Ligands bind to the heme distal site, which is part of a large and open cavity. In particular, NO is coordinated to the heme-iron of Rp-NP4 with a bond distance of 1.66 Å and a Fe-N-O angle of 156° that facilitates van der Waals contacts between NO and the Leu123, Leu130 and Leu 133 residues (Figure 2) (58), (63). The heme-Fe atom and the N and O atoms of NO are placed on the same plane of the proximal His ring. This is coherent with the Fe(III) oxidation state stabilized by the ruffled heme (58), (63).

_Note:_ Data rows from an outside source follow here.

[Methylcitrate cycle (module M00982, partly present)]
(1) Oxaloacetate + Propanoyl-CoA <=> 2-Methylcitrate. Reaction R00931. No gene of this genome is placed on this step.
(2) 2-Methylcitrate <=> 2-Methyl-trans-aconitate. Reaction R11263. No gene of this genome is placed on this step.
(3) 2-Methyl-trans-aconitate <=> (Z)-But-2-ene-1,2,3-tricarboxylate. Reaction R11264. No gene of this genome is placed on this step.
(4) (Z)-But-2-ene-1,2,3-tricarboxylate <=> (2S,3R)-3-Hydroxybutane-1,2,3-tricarboxylate. (2S,3R)-3-Hydroxybutane-1,2,3-tricarboxylate <=> (Z)-But-2-ene-1,2,3-tricarboxylate + H2O (R04425, EC 4.2.1.99). Catalysed by aconitate hydratase 2 / 2-methylisocitrate dehydratase: ACLB9Y_19210; aconitate hydratase A / 2-methylisocitrate dehydratase: ACLB9Y_19205.
(5) (2S,3R)-3-Hydroxybutane-1,2,3-tricarboxylate <=> Succinate. (2S,3R)-3-Hydroxybutane-1,2,3-tricarboxylate <=> Pyruvate + Succinate (R00409, EC 4.1.3.30). Catalysed by isocitrate/methylisocitrate lyase: aceA.
(6) Succinate <=> Fumarate. Reaction R02164 (ACLB9Y_00680, ACLB9Y_08630, ACLB9Y_00685, ACLB9Y_08635), as in step 5 of module M00011.
(7) Fumarate <=> (S)-Malate. Reaction R01082 (ACLB9Y_17115, fumC), as in step 6 of module M00011.
(8) (S)-Malate <=> Oxaloacetate. Reaction R00342 (ACLB9Y_04065), as in step 7 of module M00011. Alternatively: Reaction R00361 (mqo), as in step 7 of module M00011.

[Shikimate pathway, phosphoenolpyruvate + erythrose-4P => chorismate (module M00022, partly present)]
(1) Phosphoenolpyruvate + D-Erythrose 4-phosphate <=> 2-Dehydro-3-deoxy-D-arabino-heptonate 7-phosphate. Reaction R01826. No gene of this genome is placed on this step.
(2) 2-Dehydro-3-deoxy-D-arabino-heptonate 7-phosphate <=> 3-Dehydroquinate. 2-Dehydro-3-deoxy-D-arabino-heptonate 7-phosphate <=> 3-Dehydroquinate + Orthophosphate (R03083, EC 4.2.3.4). Catalysed by 3-dehydroquinate synthase: aroB (ACLB9Y_07530).
(3) 3-Dehydroquinate <=> 3-Dehydroshikimate. 3-Dehydroquinate <=> 3-Dehydroshikimate + H2O (R03084, EC 4.2.1.10). Catalysed by 3-dehydroquinate dehydratase II: ACLB9Y_16245.
(4) 3-Dehydroshikimate <=> Shikimate. Reaction R02413. No gene of this genome is placed on this step.
(5) Shikimate <=> Shikimate 3-phosphate. ATP + Shikimate <=> ADP + Shikimate 3-phosphate (R02412, EC 2.7.1.71). Catalysed by shikimate kinase: ACLB9Y_13485.
(6) Shikimate 3-phosphate <=> 5-O-(1-Carboxyvinyl)-3-phosphoshikimate. Phosphoenolpyruvate + Shikimate 3-phosphate <=> Orthophosphate + 5-O-(1-Carboxyvinyl)-3-phosphoshikimate (R03460, EC 2.5.1.19). Catalysed by 3-phosphoshikimate 1-carboxyvinyltransferase: ACLB9Y_00115.
(7) 5-O-(1-Carboxyvinyl)-3-phosphoshikimate <=> Chorismate. 5-O-(1-Carboxyvinyl)-3-phosphoshikimate <=> Chorismate + Orthophosphate (R01714, EC 4.2.3.5). Catalysed by chorismate synthase: aroC (ACLB9Y_01780).

[C5 isoprenoid biosynthesis, mevalonate pathway (module M00095, partly present)]
(1) Acetyl-CoA <=> Acetoacetyl-CoA. 2 Acetyl-CoA <=> CoA + Acetoacetyl-CoA (R00238, EC 2.3.1.16, 2.3.1.9). Catalysed by acetyl-CoA C-acetyltransferase: ACLB9Y_06590; acetyl-CoA acyltransferase: ACLB9Y_07895.
(2) Acetoacetyl-CoA + Acetyl-CoA <=> (S)-3-Hydroxy-3-methylglutaryl-CoA. (S)-3-Hydroxy-3-methylglutaryl-CoA + CoA <=> Acetyl-CoA + H2O + Acetoacetyl-CoA (R01978, EC 2.3.3.10). Catalysed by hydroxymethylglutaryl-CoA synthase: ACLB9Y_13005.
(3) (S)-3-Hydroxy-3-methylglutaryl-CoA <=> (R)-Mevalonate. Reaction R02082. No gene of this genome is placed on this step.
(4) (R)-Mevalonate <=> (R)-5-Phosphomevalonate. ATP + (R)-Mevalonate <=> ADP + (R)-5-Phosphomevalonate (R02245, EC 2.7.1.36). Catalysed by mevalonate kinase: ACLB9Y_06600.
(5) (R)-5-Phosphomevalonate <=> (R)-5-Diphosphomevalonate. Reaction R03245. No gene of this genome is placed on this step.
(6) (R)-5-Diphosphomevalonate <=> Isopentenyl diphosphate. ATP + (R)-5-Diphosphomevalonate <=> ADP + Orthophosphate + Isopentenyl diphosphate + CO2 (R01121, EC 4.1.1.33). Catalysed by diphosphomevalonate decarboxylase: ACLB9Y_12585.
(7) Isopentenyl diphosphate <=> Dimethylallyl diphosphate (R01123, EC 5.3.3.2). Catalysed by isopentenyl-diphosphate Delta-isomerase: idi (ACLB9Y_05640).

[Tyrosine degradation, tyrosine => homogentisate (module M00044, partly present)]
(1) L-Tyrosine <=> 3-(4-Hydroxyphenyl)pyruvate. L-Tyrosine + 2-Oxoglutarate <=> 3-(4-Hydroxyphenyl)pyruvate + L-Glutamate (R00734, EC 2.6.1.1, 2.6.1.9). Catalysed by aspartate aminotransferase: ACLB9Y_02070, ACLB9Y_07220, ACLB9Y_08200; histidinol-phosphate aminotransferase: hisC.
(2) 3-(4-Hydroxyphenyl)pyruvate <=> Homogentisate. 3-(4-Hydroxyphenyl)pyruvate + Oxygen <=> Homogentisate + CO2 (R02521, EC 1.13.11.27). Catalysed by 4-hydroxyphenylpyruvate dioxygenase: hppD (ACLB9Y_02630).
(3) Homogentisate <=> 4-Maleylacetoacetate. Homogentisate + Oxygen <=> 4-Maleylacetoacetate (R02519, EC 1.13.11.5). Catalysed by homogentisate 1,2-dioxygenase: ACLB9Y_02645.
(4) 4-Maleylacetoacetate <=> 4-Fumarylacetoacetate. Reaction R03181. No gene of this genome is placed on this step.
(5) 4-Fumarylacetoacetate <=> Acetoacetate + Fumarate. Acetoacetate + Fumarate <=> 4-Fumarylacetoacetate + H2O (R01364, EC 3.7.1.2). Catalysed by fumarylacetoacetase: fahA (ACLB9Y_02620).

Upon NO binding to Rp-NP4, the rotation of the pyrrole rings becomes more pronounced, the iron moves out of the pyrrole nitrogens plane and into the distal pocket by 0.06 Å and the heme becomes even more ruffled. Furthermore, this rotation causes the packing of the AB and GH loops around the NO to form a hydrophobic cavity (26), (27), (61), (63). NO protection within the Rp-NPs protein is necessary to prevent its reaction with solvent molecules such as O2, water, hydroxide, or thiols during storage and transport (25), (27). The different rates by which the AB and GH loops move in and out of the distal pocket upon NO association and dissociation are at the root of biphasic and triphasic processes, respectively (Table 1) (25), (58), (71).
Although NO binds to either ferrous or ferric heme-proteins, the kinetic parameters are very different (Table 1). Of note, the first-order dissociation rate constant for Rp-NP(III)-NO denitrosylation is faster by about 5-orders of magnitude than that of Pc-Mb(II)-NO (25), (67), (70), (75), (76) to easily release NO in the host tissues during blood-sucking of Triatominae (25), (58), (67).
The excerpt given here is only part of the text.